▶ [WHAT IS REQUIRED]:
Copy out all lines bearing the word "octa" from the listing below.

▶ [RECORDS PROVIDED]:
Peptidoglycan biosynthesis in Pseudonocardia kunmingensis

Class: Cell wall biogenesis. Proteins placed by automatic annotation (unreviewed entries).

Member: D-alanine--D-alanine ligase (EC 6.3.2.4). Genes: ddl (FB558_1394, A0A543DZ69)
  2 D-alanine + ATP = D-alanyl-D-alanine + ADP + phosphate + H(+) [RHEA:11224]
Member: UDP-N-acetylmuramate dehydrogenase (EC 1.3.1.98). Genes: murB (FB558_6476, A0A543DA75)
  UDP-N-acetyl-alpha-D-muramate + NADP(+) = UDP-N-acetyl-3-O-(1-carboxyvinyl)-alpha-D-glucosamine + NADPH + H(+) [RHEA:12248]
Member: glutamate racemase (EC 5.1.1.3). Genes: murI (FB558_7905, A0A543CY70)
  L-glutamate = D-glutamate [RHEA:12813]
Member: UDP-N-acetylmuramoyl-L-alanine--D-glutamate ligase (EC 6.3.2.9). Genes: murD (FB558_0840, A0A543DXM6)
  UDP-N-acetyl-alpha-D-muramoyl-L-alanine + D-glutamate + ATP = UDP-N-acetyl-alpha-D-muramoyl-L-alanyl-D-glutamate + ADP + phosphate + H(+) [RHEA:16429]
Member: UDP-N-acetylglucosamine 1-carboxyvinyltransferase (EC 2.5.1.7). Genes: murA (FB558_1760, A0A543E064)
  phosphoenolpyruvate + UDP-N-acetyl-alpha-D-glucosamine = UDP-N-acetyl-3-O-(1-carboxyvinyl)-alpha-D-glucosamine + phosphate [RHEA:18681]
Member: UDP-N-acetylmuramate--L-alanine ligase (EC 6.3.2.8). Genes: murC (FB558_0837, A0A543DXU5)
  UDP-N-acetyl-alpha-D-muramate + L-alanine + ATP = UDP-N-acetyl-alpha-D-muramoyl-L-alanine + ADP + phosphate + H(+) [RHEA:23372]
Member: UDP-N-acetylmuramoyl-L-alanyl-D-glutamate--2,6-diaminopimelate ligase (EC 6.3.2.13). Genes: murE (FB558_0843, A0A543DXN1)
  UDP-N-acetyl-alpha-D-muramoyl-L-alanyl-D-glutamate + meso-2,6-diaminopimelate + ATP = UDP-N-acetyl-alpha-D-muramoyl-L-alanyl-gamma-D-glutamyl-meso-2,6-diaminopimelate + ADP + phosphate + H(+) [RHEA:23676]
Member: UDP-N-acetylmuramoyl-tripeptide--D-alanyl-D-alanine ligase (EC 6.3.2.10). Genes: murF (FB558_6274, A0A543D9P9), murF (FB558_0842, A0A543DXM5)
  D-alanyl-D-alanine + UDP-N-acetyl-alpha-D-muramoyl-L-alanyl-gamma-D-glutamyl-meso-2,6-diaminopimelate + ATP = UDP-N-acetyl-alpha-D-muramoyl-L-alanyl-gamma-D-glutamyl-meso-2,6-diaminopimeloyl-D-alanyl-D-alanine + ADP + phosphate + H(+) [RHEA:28374]
Member: phospho-N-acetylmuramoyl-pentapeptide-transferase (EC 2.7.8.13). Genes: mraY (FB558_0841, A0A543DXM4)
  UDP-N-acetyl-alpha-D-muramoyl-L-alanyl-gamma-D-glutamyl-meso-2,6-diaminopimeloyl-D-alanyl-D-alanine + di-trans,octa-cis-undecaprenyl phosphate = di-trans,octa-cis-undecaprenyl diphospho-N-acetyl-alpha-D-muramoyl-L-alanyl-D-glutamyl-meso-2,6-diaminopimeloyl-D-alanyl-D-alanine + UMP [RHEA:28386]
Member: undecaprenyldiphospho-muramoylpentapeptide beta-N-acetylglucosaminyltransferase (EC 2.4.1.227). Genes: murG (FB558_0838, A0A543DXL5)
  di-trans,octa-cis-undecaprenyl diphospho-N-acetyl-alpha-D-muramoyl-L-alanyl-D-glutamyl-meso-2,6-diaminopimeloyl-D-alanyl-D-alanine + UDP-N-acetyl-alpha-D-glucosamine = di-trans,octa-cis-undecaprenyl diphospho-[N-acetyl-alpha-D-glucosaminyl-(1->4)]-N-acetyl-alpha-D-muramoyl-L-alanyl-D-glutamyl-meso-2,6-diaminopimeloyl-D-alanyl-D-alanine + UDP + H(+) [RHEA:31227]
Other members. Genes: FB558_7708 (A0A543D151), FB558_6938 (A0A543D3K5), FB558_6144 (A0A543D9C7), FB558_6475 (A0A543DA84), FB558_6550 (A0A543DAE9), FB558_5664 (A0A543DKQ0), FB558_3349 (A0A543DNB3)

▶ [ANSWER TO THIS EXERCISE]:
  UDP-N-acetyl-alpha-D-muramoyl-L-alanyl-gamma-D-glutamyl-meso-2,6-diaminopimeloyl-D-alanyl-D-alanine + di-trans,octa-cis-undecaprenyl phosphate = di-trans,octa-cis-undecaprenyl diphospho-N-acetyl-alpha-D-muramoyl-L-alanyl-D-glutamyl-meso-2,6-diaminopimeloyl-D-alanyl-D-alanine + UMP [RHEA:28386]
  di-trans,octa-cis-undecaprenyl diphospho-N-acetyl-alpha-D-muramoyl-L-alanyl-D-glutamyl-meso-2,6-diaminopimeloyl-D-alanyl-D-alanine + UDP-N-acetyl-alpha-D-glucosamine = di-trans,octa-cis-undecaprenyl diphospho-[N-acetyl-alpha-D-glucosaminyl-(1->4)]-N-acetyl-alpha-D-muramoyl-L-alanyl-D-glutamyl-meso-2,6-diaminopimeloyl-D-alanyl-D-alanine + UDP + H(+) [RHEA:31227]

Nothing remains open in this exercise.